WHAT YOU WILL DO –
Your answer should be the lines below from the one holding "Column: fpsyt-13-911770.nxml--Gene_name" through the one holding "Caption: of informative", copied exactly and with nothing else.

PROVIDED MATERIAL –
Paper: PMC3072577
Gene lists read by software from the paper's tables and supplementary files (Rummagene). Names were converted to human gene symbols, whatever the organism studied; row order is not kept.

Column: v1.xml-Table_1-Gene
Genes (14): ANKRD1 CHRM2 DMD DSG2 LMNA MYH7 RBM20 SDHA TNNC1 TNNI3 TNNT2 TPM1 TTN UBR1
Paper: PMC9329562
Source: Rummagene, which extracts columns of genes from supplementary tables. Genes are given as human symbols even where the study used another organism, and not in the table's order.

Column: fpsyt-13-911770.nxml--Gene_name
Caption: 12 ASD risk genes of zebrafish, which have been described as detailed in the **Table 2**  Mutations in 12 ASD risk genes of zebrafish created by SFARIARID1BCHD8FMR1MECP2PTENCNTNAP2DYRK1AGRIN2BNRXN1SCN2ASHANK3SYNGAP1
Genes (12): SCN2A DYRK1A SYNGAP1 NRXN1 ARID1B SHANK3 MECP2 FMR1 GRIN2B CHD8 PTEN CNTNAP2
Source: Rummagene, which extracts columns of genes from supplementary tables. Genes are given as human symbols even where the study used another organism, and not in the table's order.

Genes (35): CAND1 BACH1 CXCR4 PNN UBN1 BDNF TRAF6 RAG1 ZFP36L1 NTF3 NOD1 ZEB2 AKAP9 NKTR BHLHE40 AHR PRLR SLC30A1 ENC1 MRTFA HLCS FSTL5 VCPIP1 MSH6 SLC8A3 CILP DLL1 KMT2C FSHR GPR149 ECEL1 MT-ND2 SLC8A1 BMP2 NGF
Column: pone.0118199.s079.doc-0-Gene
Caption: of informative characters (e.g. mean parsimony-informative characters per gene = 463.8; range = 210–1161; **S6 Table**)  Length (in base pairs) and number of parsimony-informative characters for each of the 46 genes.Length and number of parsimony-informative characters for each of the 46 genes used in the analyses of squamate phylogeny. The first 44 genes are listed alphabetically, whereas the last 2 genes listed are new to this study (relative to ref. [10]).(DOC)  Click here for additional data file

Paper: PMC4372529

EXERCISE ANSWER –
Column: fpsyt-13-911770.nxml--Gene_name
Caption: 12 ASD risk genes of zebrafish, which have been described as detailed in the **Table 2**  Mutations in 12 ASD risk genes of zebrafish created by SFARIARID1BCHD8FMR1MECP2PTENCNTNAP2DYRK1AGRIN2BNRXN1SCN2ASHANK3SYNGAP1
Genes (12): SCN2A DYRK1A SYNGAP1 NRXN1 ARID1B SHANK3 MECP2 FMR1 GRIN2B CHD8 PTEN CNTNAP2
Source: Rummagene, which extracts columns of genes from supplementary tables. Genes are given as human symbols even where the study used another organism, and not in the table's order.

Genes (35): CAND1 BACH1 CXCR4 PNN UBN1 BDNF TRAF6 RAG1 ZFP36L1 NTF3 NOD1 ZEB2 AKAP9 NKTR BHLHE40 AHR PRLR SLC30A1 ENC1 MRTFA HLCS FSTL5 VCPIP1 MSH6 SLC8A3 CILP DLL1 KMT2C FSHR GPR149 ECEL1 MT-ND2 SLC8A1 BMP2 NGF
Column: pone.0118199.s079.doc-0-Gene
Caption: of informative characters (e.g. mean parsimony-informative characters per gene = 463.8; range = 210–1161; **S6 Table**)  Length (in base pairs) and number of parsimony-informative characters for each of the 46 genes.Length and number of parsimony-informative characters for each of the 46 genes used in the analyses of squamate phylogeny. The first 44 genes are listed alphabetically, whereas the last 2 genes listed are new to this study (relative to ref. [10]).(DOC)  Click here for additional data file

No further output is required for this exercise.